[Records from a data source]
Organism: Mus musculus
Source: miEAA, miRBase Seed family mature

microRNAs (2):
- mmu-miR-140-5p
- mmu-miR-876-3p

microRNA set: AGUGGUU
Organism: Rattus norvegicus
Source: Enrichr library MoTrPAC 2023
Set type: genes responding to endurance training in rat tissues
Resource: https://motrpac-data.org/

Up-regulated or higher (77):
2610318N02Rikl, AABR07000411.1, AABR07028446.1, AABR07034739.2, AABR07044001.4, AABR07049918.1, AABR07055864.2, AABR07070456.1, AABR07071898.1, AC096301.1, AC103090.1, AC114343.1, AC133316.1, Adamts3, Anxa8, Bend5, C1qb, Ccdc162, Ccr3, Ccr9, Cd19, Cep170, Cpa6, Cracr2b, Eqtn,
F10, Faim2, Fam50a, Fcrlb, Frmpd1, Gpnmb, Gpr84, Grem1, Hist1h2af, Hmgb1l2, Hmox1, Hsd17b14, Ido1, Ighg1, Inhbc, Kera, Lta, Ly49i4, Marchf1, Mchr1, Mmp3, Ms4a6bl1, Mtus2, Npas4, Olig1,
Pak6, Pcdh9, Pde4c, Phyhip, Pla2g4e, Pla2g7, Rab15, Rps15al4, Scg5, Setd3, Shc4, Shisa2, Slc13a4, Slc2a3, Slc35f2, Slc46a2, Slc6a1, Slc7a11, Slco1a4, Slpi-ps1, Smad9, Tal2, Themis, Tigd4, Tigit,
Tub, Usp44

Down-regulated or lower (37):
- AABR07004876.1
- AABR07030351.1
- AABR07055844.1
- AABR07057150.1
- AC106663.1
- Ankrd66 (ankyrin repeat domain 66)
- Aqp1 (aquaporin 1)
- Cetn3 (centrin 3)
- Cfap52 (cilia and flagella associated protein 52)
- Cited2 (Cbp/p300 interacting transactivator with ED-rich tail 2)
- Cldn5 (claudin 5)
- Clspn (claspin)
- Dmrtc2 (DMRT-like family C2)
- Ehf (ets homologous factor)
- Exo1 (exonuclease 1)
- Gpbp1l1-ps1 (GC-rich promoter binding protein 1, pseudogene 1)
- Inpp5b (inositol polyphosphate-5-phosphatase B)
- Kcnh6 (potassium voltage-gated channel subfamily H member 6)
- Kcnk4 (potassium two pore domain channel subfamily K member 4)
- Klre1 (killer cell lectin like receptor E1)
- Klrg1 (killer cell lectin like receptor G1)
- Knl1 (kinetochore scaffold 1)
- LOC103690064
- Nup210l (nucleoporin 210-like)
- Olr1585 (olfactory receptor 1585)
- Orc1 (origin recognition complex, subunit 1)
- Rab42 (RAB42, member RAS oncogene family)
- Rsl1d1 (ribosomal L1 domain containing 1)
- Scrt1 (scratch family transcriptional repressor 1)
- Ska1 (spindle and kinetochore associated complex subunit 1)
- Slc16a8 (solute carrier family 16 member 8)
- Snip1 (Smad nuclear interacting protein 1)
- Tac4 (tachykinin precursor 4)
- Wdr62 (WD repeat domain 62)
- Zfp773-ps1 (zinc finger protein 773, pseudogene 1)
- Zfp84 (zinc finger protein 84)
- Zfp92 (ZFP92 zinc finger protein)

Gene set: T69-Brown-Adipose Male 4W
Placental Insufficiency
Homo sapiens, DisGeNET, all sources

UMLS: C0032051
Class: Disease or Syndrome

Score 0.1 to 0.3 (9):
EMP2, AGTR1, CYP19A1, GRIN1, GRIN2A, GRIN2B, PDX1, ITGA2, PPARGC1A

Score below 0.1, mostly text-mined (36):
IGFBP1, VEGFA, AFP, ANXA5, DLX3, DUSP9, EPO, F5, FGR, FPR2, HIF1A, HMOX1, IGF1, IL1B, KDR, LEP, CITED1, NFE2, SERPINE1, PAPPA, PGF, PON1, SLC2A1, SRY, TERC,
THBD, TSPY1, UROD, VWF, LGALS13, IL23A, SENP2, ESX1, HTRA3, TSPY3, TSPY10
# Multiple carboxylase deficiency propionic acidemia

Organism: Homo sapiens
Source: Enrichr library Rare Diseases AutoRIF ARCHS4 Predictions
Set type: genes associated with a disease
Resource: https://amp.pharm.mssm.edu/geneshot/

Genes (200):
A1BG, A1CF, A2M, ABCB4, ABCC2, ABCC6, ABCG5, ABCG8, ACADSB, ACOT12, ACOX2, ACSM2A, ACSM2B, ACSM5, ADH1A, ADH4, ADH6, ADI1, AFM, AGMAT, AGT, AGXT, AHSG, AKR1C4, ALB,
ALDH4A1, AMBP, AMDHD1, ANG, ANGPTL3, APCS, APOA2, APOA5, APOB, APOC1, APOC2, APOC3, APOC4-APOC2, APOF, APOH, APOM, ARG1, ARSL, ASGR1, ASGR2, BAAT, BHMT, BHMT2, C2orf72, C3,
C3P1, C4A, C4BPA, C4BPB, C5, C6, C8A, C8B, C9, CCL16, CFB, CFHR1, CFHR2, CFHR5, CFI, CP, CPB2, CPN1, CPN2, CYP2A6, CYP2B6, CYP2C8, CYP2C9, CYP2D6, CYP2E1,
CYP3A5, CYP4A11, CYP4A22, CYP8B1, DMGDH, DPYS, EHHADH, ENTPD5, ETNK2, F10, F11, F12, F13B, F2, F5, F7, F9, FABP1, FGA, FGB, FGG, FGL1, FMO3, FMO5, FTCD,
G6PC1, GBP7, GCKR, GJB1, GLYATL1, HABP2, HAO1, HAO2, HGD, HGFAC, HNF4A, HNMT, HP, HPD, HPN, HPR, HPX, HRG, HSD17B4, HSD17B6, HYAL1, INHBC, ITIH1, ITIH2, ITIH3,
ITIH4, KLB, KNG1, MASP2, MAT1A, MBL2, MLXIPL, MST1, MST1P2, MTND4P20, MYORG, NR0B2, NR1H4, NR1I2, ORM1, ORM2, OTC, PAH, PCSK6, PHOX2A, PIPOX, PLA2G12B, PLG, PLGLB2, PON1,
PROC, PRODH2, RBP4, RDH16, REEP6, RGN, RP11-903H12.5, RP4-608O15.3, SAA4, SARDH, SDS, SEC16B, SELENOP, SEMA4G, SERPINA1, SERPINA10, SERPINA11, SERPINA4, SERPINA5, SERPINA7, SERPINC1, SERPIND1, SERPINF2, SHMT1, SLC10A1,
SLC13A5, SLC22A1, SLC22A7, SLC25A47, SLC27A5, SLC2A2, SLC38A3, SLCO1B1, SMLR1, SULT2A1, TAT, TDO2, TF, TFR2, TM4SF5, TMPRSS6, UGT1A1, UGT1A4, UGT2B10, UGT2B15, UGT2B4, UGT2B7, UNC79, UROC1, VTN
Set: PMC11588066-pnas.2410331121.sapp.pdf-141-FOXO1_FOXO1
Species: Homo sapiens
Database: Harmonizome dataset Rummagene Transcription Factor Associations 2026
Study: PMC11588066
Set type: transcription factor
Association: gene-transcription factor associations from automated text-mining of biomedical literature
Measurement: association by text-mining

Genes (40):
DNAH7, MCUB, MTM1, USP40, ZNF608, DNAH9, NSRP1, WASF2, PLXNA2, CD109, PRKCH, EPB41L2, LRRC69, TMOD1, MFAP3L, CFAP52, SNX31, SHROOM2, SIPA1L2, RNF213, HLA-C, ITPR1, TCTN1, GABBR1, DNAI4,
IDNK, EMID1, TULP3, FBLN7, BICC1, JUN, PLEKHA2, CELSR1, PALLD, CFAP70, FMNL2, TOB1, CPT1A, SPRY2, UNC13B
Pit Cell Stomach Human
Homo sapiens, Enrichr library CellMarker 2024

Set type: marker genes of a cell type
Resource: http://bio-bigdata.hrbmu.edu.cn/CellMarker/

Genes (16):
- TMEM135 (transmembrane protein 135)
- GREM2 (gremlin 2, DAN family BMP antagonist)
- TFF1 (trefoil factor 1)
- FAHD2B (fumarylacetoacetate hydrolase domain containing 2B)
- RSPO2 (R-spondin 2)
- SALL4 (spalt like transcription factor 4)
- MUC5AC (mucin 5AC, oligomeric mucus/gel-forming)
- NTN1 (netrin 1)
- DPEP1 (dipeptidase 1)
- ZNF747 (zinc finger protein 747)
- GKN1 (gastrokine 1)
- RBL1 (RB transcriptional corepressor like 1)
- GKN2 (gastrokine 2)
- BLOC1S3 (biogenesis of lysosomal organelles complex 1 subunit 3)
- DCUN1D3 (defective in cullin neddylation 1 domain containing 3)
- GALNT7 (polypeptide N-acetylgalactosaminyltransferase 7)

---

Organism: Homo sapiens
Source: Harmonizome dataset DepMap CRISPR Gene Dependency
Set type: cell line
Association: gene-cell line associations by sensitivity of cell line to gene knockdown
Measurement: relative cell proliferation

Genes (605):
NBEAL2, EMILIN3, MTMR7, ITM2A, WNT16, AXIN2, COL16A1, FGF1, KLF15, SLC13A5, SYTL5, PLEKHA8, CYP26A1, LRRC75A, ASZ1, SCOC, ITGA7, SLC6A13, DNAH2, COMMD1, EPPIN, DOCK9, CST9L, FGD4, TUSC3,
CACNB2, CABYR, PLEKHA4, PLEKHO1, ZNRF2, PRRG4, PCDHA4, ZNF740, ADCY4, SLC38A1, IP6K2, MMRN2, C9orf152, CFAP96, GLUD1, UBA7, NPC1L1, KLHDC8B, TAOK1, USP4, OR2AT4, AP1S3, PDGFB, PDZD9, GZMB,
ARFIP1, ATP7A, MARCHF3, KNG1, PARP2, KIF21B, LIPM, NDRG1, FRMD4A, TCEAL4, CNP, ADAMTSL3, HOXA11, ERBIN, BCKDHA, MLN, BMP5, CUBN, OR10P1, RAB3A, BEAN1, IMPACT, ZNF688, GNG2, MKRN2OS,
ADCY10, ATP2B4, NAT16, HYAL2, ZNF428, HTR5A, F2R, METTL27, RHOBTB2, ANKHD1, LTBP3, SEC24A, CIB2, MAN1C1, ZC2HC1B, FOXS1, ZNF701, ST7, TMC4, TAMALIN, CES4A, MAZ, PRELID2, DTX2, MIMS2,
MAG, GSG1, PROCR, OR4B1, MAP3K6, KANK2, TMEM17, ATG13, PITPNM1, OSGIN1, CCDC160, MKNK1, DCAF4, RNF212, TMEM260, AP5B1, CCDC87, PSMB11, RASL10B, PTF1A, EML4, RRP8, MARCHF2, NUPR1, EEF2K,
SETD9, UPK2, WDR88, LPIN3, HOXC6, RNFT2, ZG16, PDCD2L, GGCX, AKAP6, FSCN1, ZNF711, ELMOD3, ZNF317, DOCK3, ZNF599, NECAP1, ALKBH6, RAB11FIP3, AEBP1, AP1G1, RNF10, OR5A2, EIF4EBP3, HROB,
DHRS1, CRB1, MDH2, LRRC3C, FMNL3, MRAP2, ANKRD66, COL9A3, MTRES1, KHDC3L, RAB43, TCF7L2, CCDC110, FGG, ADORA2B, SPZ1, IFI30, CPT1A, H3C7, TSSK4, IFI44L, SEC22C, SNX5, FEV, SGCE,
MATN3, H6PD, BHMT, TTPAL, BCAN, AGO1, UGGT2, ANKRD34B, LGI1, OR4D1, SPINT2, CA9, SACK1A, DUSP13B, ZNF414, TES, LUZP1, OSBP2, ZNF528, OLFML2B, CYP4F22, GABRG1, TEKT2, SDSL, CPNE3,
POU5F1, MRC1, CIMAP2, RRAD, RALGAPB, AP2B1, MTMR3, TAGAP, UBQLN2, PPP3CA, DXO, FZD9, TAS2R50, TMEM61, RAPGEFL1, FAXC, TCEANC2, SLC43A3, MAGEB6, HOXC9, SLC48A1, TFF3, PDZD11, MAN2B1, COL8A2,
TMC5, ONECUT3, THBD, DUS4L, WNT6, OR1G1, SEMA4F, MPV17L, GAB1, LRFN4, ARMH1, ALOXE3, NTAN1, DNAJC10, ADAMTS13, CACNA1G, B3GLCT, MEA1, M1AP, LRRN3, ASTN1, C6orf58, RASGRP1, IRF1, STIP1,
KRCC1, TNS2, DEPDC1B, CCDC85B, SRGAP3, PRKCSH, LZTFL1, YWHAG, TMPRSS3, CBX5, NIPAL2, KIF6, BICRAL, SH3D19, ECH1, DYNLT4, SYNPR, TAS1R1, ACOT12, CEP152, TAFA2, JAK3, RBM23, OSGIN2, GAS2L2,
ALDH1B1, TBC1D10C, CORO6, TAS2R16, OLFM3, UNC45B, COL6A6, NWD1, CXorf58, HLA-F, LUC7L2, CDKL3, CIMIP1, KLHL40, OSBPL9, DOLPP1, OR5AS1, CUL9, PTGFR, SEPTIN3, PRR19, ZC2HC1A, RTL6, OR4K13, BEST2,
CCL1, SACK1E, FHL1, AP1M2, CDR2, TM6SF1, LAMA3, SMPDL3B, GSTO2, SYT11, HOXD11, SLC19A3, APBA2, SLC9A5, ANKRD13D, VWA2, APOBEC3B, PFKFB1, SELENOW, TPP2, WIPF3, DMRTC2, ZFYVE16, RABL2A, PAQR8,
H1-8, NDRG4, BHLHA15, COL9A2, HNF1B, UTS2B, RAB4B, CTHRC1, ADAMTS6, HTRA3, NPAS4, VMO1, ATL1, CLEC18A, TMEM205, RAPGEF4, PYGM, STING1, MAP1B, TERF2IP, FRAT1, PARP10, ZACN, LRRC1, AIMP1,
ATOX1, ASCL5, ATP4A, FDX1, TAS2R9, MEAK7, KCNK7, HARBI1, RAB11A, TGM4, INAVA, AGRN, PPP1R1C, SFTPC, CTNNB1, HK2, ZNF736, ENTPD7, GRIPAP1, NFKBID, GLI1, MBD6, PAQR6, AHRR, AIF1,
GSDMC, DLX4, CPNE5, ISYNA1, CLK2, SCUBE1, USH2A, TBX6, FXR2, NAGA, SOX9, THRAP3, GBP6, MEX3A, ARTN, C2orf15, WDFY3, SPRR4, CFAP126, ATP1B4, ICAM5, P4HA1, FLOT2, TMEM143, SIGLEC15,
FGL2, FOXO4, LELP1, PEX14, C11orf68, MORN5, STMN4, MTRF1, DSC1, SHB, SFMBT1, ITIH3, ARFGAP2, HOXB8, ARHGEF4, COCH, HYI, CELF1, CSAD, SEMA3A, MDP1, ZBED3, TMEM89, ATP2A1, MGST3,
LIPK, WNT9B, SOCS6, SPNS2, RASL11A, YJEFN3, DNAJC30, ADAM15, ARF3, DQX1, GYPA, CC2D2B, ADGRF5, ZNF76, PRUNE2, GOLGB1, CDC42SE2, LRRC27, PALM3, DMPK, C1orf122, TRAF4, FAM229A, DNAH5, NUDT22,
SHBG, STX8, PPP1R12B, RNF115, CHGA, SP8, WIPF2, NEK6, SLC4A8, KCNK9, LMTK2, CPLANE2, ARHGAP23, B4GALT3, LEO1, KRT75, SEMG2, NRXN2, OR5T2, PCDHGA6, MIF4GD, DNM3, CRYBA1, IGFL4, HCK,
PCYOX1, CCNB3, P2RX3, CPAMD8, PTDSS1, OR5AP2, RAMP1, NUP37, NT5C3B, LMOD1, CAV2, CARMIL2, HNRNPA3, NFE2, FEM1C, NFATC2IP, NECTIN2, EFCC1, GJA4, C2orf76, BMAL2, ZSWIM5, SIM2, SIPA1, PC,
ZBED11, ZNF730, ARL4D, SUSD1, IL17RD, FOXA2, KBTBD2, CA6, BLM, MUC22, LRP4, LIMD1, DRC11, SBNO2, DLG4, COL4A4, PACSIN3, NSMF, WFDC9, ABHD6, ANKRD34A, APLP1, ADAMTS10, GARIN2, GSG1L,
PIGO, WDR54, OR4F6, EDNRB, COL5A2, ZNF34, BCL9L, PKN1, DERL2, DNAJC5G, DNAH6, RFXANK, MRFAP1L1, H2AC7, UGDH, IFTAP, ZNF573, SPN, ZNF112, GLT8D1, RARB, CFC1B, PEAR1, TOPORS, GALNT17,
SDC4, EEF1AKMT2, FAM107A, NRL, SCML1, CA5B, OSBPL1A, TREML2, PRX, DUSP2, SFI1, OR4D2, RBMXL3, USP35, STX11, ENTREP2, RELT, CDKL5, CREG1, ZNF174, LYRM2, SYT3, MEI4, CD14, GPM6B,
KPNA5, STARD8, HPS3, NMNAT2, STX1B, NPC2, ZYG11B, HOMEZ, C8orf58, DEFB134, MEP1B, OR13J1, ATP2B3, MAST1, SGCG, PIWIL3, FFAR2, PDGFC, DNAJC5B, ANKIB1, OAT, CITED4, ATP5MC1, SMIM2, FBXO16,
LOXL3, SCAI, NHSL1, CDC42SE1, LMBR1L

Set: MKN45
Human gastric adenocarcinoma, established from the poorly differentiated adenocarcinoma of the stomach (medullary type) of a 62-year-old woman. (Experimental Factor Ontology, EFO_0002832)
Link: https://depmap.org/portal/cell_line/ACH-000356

# TASK ITEM
From the records above, print exactly the lines that run from the line with "Organism: Mus musculus" to the line with "Up-regulated or higher", inclusive.

# ANSWER
Organism: Mus musculus
Source: miEAA, miRBase Seed family mature

microRNAs (2):
- mmu-miR-140-5p
- mmu-miR-876-3p

microRNA set: AGUGGUU
Organism: Rattus norvegicus
Source: Enrichr library MoTrPAC 2023
Set type: genes responding to endurance training in rat tissues
Resource: https://motrpac-data.org/

Up-regulated or higher (77):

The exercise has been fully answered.